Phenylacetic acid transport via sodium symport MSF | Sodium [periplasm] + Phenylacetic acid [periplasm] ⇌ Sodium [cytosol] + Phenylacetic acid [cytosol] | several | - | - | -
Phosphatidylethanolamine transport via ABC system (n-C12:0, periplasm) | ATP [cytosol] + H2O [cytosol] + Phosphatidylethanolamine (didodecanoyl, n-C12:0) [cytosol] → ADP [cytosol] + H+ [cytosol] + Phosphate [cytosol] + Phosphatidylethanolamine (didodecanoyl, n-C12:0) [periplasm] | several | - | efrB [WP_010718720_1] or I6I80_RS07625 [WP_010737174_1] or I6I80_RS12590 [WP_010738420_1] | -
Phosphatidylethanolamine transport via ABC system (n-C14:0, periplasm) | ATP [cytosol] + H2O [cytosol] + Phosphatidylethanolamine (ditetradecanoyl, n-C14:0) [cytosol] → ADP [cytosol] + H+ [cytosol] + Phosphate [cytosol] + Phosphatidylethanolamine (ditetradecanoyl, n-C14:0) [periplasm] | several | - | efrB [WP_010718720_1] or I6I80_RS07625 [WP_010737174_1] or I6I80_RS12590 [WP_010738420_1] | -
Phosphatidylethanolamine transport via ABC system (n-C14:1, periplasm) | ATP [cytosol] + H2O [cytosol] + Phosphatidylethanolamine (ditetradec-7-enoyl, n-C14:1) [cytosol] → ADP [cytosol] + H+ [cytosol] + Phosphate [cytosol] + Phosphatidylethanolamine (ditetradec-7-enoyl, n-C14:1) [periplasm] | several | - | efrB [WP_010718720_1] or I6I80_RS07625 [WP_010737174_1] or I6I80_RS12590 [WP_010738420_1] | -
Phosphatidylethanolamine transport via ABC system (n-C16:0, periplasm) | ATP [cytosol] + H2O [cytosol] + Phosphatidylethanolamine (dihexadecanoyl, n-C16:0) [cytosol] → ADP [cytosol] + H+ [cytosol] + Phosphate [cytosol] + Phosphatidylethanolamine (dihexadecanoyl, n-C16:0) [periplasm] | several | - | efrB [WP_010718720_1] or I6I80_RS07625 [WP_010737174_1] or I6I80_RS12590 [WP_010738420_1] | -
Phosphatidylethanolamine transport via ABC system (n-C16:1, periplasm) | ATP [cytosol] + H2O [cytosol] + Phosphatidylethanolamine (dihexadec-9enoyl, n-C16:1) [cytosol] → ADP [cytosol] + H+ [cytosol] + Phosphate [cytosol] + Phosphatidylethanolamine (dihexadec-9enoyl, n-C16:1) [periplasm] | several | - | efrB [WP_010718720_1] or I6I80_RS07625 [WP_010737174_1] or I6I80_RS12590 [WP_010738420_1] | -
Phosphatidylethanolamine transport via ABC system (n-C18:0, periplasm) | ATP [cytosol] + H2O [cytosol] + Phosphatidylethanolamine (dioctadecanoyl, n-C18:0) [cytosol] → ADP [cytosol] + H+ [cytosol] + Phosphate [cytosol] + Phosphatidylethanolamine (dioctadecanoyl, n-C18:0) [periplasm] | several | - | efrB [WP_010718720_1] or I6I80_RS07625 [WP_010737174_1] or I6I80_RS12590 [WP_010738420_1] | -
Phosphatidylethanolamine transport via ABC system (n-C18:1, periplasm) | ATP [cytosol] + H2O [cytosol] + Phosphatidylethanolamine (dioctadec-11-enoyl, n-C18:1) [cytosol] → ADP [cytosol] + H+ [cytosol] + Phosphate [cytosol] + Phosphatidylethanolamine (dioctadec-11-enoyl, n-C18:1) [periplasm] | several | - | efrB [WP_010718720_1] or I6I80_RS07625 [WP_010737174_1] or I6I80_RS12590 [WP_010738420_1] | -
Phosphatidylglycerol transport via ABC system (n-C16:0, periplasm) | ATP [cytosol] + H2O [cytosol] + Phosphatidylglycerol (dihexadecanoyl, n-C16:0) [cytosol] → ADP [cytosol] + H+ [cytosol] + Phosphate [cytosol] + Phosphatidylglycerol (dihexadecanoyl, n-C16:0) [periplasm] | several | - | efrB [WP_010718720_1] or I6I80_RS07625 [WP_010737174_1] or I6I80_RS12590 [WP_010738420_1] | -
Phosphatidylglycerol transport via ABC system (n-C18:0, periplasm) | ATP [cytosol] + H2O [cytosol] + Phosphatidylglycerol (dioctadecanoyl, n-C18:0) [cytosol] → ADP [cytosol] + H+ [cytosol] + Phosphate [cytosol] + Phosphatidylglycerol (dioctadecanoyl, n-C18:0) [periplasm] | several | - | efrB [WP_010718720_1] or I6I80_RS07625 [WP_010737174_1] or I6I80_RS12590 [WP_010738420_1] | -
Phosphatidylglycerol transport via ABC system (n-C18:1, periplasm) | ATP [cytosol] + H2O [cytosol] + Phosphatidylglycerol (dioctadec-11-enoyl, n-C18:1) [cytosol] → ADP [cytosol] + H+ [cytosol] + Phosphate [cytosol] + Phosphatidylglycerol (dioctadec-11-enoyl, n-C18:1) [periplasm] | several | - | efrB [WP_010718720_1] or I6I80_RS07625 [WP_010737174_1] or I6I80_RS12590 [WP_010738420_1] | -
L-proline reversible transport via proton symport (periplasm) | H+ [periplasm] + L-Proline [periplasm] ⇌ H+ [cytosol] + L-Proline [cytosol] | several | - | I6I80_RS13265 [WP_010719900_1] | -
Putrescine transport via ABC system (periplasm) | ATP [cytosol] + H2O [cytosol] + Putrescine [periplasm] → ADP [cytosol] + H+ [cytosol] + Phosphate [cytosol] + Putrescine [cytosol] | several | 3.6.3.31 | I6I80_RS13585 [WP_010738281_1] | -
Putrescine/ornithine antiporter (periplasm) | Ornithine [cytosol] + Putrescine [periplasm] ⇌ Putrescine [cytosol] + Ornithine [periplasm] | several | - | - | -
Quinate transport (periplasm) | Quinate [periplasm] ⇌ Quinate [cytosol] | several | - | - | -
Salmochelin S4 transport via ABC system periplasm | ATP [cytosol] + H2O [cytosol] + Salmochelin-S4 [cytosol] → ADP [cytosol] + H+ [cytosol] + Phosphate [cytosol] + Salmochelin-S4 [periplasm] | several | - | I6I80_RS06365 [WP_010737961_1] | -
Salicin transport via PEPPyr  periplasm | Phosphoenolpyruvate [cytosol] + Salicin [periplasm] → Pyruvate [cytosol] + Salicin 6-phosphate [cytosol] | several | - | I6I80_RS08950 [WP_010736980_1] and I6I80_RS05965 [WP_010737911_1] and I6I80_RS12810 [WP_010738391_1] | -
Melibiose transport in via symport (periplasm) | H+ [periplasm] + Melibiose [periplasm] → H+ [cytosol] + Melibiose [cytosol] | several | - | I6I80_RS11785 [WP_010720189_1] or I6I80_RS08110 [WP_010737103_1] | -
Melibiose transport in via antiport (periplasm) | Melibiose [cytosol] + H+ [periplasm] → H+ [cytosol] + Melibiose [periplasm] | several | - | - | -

───

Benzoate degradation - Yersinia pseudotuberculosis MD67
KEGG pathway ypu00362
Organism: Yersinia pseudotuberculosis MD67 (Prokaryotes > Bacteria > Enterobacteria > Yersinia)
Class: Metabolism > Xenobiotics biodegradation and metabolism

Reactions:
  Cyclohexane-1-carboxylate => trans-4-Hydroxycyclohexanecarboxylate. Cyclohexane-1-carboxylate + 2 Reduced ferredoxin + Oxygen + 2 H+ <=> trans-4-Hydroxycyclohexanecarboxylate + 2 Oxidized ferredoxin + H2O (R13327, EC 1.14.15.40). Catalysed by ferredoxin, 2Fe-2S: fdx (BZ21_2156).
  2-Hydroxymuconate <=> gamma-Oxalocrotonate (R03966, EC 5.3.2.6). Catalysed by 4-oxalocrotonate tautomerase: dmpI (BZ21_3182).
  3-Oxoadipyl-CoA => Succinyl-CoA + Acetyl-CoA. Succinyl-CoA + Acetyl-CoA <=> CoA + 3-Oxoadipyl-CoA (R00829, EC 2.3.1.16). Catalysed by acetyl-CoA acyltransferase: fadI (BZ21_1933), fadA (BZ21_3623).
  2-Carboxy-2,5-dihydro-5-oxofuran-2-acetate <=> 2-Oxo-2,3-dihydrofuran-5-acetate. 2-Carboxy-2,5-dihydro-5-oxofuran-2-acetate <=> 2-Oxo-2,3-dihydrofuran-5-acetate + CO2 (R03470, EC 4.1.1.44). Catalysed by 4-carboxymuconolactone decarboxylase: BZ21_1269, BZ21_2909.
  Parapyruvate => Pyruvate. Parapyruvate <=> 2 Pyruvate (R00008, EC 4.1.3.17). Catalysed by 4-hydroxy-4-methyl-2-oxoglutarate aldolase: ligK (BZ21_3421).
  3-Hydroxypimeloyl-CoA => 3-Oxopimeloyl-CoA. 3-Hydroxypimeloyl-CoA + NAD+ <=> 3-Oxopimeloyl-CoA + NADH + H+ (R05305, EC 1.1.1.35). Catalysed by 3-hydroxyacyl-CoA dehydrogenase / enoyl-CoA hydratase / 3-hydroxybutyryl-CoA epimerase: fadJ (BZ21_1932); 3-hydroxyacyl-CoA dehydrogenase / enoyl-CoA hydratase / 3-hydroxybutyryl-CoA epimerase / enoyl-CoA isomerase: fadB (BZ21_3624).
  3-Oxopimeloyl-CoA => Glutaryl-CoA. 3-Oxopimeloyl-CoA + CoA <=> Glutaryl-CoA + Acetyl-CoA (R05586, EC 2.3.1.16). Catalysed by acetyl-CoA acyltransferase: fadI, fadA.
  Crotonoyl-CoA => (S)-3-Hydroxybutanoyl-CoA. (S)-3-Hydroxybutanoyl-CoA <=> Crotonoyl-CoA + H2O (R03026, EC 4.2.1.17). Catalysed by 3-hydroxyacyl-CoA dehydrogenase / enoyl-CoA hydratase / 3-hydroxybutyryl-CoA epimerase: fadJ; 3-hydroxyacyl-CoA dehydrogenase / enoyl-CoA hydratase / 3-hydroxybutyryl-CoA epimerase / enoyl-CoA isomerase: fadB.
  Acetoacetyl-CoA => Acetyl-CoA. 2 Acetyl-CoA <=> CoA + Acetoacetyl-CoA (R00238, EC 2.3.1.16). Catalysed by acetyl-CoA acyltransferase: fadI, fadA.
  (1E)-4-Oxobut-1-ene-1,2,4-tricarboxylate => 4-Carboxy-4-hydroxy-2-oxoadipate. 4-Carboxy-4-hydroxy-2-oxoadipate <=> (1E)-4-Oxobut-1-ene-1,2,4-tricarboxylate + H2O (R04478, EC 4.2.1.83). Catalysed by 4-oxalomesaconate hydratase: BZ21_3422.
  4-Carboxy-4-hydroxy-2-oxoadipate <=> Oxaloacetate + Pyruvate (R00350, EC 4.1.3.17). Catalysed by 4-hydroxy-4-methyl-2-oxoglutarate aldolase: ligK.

───

→ Problem to solve:
Select all lines in the listing that include the word "pseudotuberculosis".

→ Result:
Benzoate degradation - Yersinia pseudotuberculosis MD67
Organism: Yersinia pseudotuberculosis MD67 (Prokaryotes > Bacteria > Enterobacteria > Yersinia)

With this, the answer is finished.